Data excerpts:
§ §

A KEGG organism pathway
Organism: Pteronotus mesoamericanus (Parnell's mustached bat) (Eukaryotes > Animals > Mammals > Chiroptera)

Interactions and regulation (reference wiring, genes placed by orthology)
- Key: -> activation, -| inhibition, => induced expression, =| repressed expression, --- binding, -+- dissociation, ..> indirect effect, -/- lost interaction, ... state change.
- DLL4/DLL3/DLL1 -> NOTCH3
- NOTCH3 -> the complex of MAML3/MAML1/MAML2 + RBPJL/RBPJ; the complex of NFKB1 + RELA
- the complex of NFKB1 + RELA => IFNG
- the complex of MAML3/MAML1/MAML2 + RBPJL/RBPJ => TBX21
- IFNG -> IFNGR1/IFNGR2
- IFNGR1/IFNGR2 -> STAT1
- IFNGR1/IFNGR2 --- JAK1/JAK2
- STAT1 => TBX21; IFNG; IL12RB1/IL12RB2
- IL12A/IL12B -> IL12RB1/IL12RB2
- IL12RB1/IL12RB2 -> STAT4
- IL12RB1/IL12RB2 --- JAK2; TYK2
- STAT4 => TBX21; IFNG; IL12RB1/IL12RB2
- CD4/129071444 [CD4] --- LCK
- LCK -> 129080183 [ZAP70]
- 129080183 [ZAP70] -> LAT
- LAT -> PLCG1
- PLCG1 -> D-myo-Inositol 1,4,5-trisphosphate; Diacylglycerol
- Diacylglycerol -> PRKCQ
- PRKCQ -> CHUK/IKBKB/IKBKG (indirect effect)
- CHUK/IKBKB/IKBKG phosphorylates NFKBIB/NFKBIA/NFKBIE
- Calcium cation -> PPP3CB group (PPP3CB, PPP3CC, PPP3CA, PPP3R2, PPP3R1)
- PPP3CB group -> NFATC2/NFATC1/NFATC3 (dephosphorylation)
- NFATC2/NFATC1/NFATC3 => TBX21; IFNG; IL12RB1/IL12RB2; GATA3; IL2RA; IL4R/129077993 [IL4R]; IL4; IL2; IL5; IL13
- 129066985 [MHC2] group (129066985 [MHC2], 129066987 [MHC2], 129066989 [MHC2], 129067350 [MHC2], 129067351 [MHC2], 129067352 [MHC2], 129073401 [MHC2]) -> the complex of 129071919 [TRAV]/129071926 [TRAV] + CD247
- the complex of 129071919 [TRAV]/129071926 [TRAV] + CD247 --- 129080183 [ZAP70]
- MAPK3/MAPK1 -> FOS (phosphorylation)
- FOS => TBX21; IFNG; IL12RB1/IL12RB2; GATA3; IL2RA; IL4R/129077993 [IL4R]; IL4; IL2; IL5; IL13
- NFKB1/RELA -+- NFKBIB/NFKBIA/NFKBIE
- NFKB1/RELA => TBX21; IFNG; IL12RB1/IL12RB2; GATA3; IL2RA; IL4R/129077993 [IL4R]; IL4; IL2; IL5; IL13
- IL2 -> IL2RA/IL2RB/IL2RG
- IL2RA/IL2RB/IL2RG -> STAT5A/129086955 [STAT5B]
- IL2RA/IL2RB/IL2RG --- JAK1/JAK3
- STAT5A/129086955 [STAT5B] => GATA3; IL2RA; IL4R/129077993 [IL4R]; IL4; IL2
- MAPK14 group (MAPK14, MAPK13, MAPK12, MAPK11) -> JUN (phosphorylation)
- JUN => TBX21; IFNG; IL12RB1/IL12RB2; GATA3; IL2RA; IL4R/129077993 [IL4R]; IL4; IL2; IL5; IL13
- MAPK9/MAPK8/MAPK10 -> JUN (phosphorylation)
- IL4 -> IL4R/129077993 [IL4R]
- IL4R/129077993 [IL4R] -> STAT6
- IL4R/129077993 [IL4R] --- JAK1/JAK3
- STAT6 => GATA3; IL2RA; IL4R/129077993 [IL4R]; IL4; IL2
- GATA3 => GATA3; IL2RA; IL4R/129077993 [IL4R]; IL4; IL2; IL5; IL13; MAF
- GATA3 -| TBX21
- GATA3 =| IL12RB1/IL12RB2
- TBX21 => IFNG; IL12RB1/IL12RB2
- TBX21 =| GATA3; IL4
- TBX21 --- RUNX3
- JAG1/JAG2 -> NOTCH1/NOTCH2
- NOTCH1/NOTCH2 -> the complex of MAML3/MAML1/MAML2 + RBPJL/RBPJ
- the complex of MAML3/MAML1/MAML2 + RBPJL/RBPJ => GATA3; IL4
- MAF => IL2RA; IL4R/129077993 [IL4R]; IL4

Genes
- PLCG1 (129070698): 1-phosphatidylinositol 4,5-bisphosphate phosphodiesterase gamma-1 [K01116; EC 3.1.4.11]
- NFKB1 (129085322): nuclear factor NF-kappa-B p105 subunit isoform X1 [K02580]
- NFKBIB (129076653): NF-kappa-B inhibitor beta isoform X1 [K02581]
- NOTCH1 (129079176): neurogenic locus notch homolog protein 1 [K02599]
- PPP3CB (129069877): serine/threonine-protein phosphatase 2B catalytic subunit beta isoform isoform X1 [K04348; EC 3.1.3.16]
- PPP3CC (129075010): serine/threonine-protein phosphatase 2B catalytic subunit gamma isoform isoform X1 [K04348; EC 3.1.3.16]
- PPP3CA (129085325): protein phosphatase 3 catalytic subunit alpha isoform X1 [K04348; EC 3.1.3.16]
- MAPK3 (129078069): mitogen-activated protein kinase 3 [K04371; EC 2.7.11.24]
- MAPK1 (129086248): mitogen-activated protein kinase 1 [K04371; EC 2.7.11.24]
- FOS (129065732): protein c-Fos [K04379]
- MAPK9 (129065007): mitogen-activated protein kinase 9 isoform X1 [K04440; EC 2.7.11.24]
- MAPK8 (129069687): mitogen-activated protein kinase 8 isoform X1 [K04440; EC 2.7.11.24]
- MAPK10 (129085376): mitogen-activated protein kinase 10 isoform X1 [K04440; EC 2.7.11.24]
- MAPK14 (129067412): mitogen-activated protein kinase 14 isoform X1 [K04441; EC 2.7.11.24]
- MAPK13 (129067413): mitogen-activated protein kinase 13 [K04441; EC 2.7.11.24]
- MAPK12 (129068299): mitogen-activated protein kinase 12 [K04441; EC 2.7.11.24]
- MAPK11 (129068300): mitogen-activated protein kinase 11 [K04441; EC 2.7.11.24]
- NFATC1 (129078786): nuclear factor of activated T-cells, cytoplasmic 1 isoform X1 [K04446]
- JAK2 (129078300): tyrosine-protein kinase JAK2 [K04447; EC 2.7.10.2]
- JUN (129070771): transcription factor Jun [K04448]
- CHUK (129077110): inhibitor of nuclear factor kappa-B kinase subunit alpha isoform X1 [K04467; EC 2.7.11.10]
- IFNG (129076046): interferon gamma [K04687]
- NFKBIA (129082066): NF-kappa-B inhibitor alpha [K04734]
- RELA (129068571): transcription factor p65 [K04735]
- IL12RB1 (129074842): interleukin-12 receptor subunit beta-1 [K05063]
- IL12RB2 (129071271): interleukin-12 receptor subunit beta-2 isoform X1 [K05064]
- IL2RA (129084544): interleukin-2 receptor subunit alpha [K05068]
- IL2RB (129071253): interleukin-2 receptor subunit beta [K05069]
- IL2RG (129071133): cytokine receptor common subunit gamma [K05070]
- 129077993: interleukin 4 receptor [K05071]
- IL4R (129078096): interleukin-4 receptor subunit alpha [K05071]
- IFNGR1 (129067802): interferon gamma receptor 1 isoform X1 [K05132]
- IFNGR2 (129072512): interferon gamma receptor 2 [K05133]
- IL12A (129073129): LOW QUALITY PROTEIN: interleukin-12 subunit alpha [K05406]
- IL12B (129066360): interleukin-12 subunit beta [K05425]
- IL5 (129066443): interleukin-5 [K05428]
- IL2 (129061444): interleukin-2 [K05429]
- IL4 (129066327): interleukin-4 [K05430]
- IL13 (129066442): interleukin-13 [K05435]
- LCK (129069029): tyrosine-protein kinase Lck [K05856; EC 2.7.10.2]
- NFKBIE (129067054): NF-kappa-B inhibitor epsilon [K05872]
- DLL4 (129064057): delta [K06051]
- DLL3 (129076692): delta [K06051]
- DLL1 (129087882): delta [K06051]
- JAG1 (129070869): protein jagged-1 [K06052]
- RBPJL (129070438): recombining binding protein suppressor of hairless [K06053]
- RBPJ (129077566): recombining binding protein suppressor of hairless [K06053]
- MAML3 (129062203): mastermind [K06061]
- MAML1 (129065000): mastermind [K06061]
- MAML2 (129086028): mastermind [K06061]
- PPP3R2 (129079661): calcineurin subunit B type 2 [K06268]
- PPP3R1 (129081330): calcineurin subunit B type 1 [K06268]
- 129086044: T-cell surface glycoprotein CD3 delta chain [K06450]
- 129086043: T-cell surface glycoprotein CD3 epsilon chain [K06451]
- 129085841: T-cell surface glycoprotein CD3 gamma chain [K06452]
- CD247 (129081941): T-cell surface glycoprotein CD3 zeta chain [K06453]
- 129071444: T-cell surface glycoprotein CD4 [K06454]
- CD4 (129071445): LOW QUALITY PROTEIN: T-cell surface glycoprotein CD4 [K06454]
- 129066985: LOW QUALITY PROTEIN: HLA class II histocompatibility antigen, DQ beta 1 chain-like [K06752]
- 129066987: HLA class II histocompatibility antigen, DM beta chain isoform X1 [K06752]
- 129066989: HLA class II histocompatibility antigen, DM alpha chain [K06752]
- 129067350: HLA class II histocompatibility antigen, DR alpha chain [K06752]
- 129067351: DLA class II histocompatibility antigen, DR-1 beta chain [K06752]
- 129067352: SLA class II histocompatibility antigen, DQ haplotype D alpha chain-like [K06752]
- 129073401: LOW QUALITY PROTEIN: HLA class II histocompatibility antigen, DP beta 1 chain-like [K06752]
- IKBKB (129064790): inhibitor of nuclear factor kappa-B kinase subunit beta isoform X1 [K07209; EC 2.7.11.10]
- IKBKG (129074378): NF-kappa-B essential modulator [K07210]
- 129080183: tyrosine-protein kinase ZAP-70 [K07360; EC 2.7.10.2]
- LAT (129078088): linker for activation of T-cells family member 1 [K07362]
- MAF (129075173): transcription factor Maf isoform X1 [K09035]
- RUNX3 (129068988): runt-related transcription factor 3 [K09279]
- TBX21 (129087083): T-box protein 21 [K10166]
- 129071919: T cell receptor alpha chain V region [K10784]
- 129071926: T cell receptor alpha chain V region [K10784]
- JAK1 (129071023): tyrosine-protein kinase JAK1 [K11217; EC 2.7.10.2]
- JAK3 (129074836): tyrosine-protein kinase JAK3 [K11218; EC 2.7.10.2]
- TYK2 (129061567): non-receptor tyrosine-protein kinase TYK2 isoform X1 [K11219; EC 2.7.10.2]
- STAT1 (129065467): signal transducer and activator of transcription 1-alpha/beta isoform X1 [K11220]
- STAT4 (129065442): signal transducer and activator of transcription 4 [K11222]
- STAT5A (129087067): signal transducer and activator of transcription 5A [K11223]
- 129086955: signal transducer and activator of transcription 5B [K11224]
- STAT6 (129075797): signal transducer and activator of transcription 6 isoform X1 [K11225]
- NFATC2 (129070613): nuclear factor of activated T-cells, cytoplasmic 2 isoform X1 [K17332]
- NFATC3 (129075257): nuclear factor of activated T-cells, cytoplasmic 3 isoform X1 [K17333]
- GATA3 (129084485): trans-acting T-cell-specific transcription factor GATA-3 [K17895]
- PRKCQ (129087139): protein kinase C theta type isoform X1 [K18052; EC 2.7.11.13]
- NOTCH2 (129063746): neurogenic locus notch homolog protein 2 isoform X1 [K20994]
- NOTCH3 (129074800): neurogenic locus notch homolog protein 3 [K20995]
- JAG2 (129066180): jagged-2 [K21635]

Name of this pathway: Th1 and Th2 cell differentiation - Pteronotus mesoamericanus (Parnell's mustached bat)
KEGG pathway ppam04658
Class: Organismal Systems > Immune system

§ §

• _Goal of the exercise_
Return, word for word, the lines of the data above from the line with "- NFKBIE (129067054): NF-kappa-B" through the line with "- 129085841: T-cell", inclusive.

• _Response to the task_
- NFKBIE (129067054): NF-kappa-B inhibitor epsilon [K05872]
- DLL4 (129064057): delta [K06051]
- DLL3 (129076692): delta [K06051]
- DLL1 (129087882): delta [K06051]
- JAG1 (129070869): protein jagged-1 [K06052]
- RBPJL (129070438): recombining binding protein suppressor of hairless [K06053]
- RBPJ (129077566): recombining binding protein suppressor of hairless [K06053]
- MAML3 (129062203): mastermind [K06061]
- MAML1 (129065000): mastermind [K06061]
- MAML2 (129086028): mastermind [K06061]
- PPP3R2 (129079661): calcineurin subunit B type 2 [K06268]
- PPP3R1 (129081330): calcineurin subunit B type 1 [K06268]
- 129086044: T-cell surface glycoprotein CD3 delta chain [K06450]
- 129086043: T-cell surface glycoprotein CD3 epsilon chain [K06451]
- 129085841: T-cell surface glycoprotein CD3 gamma chain [K06452]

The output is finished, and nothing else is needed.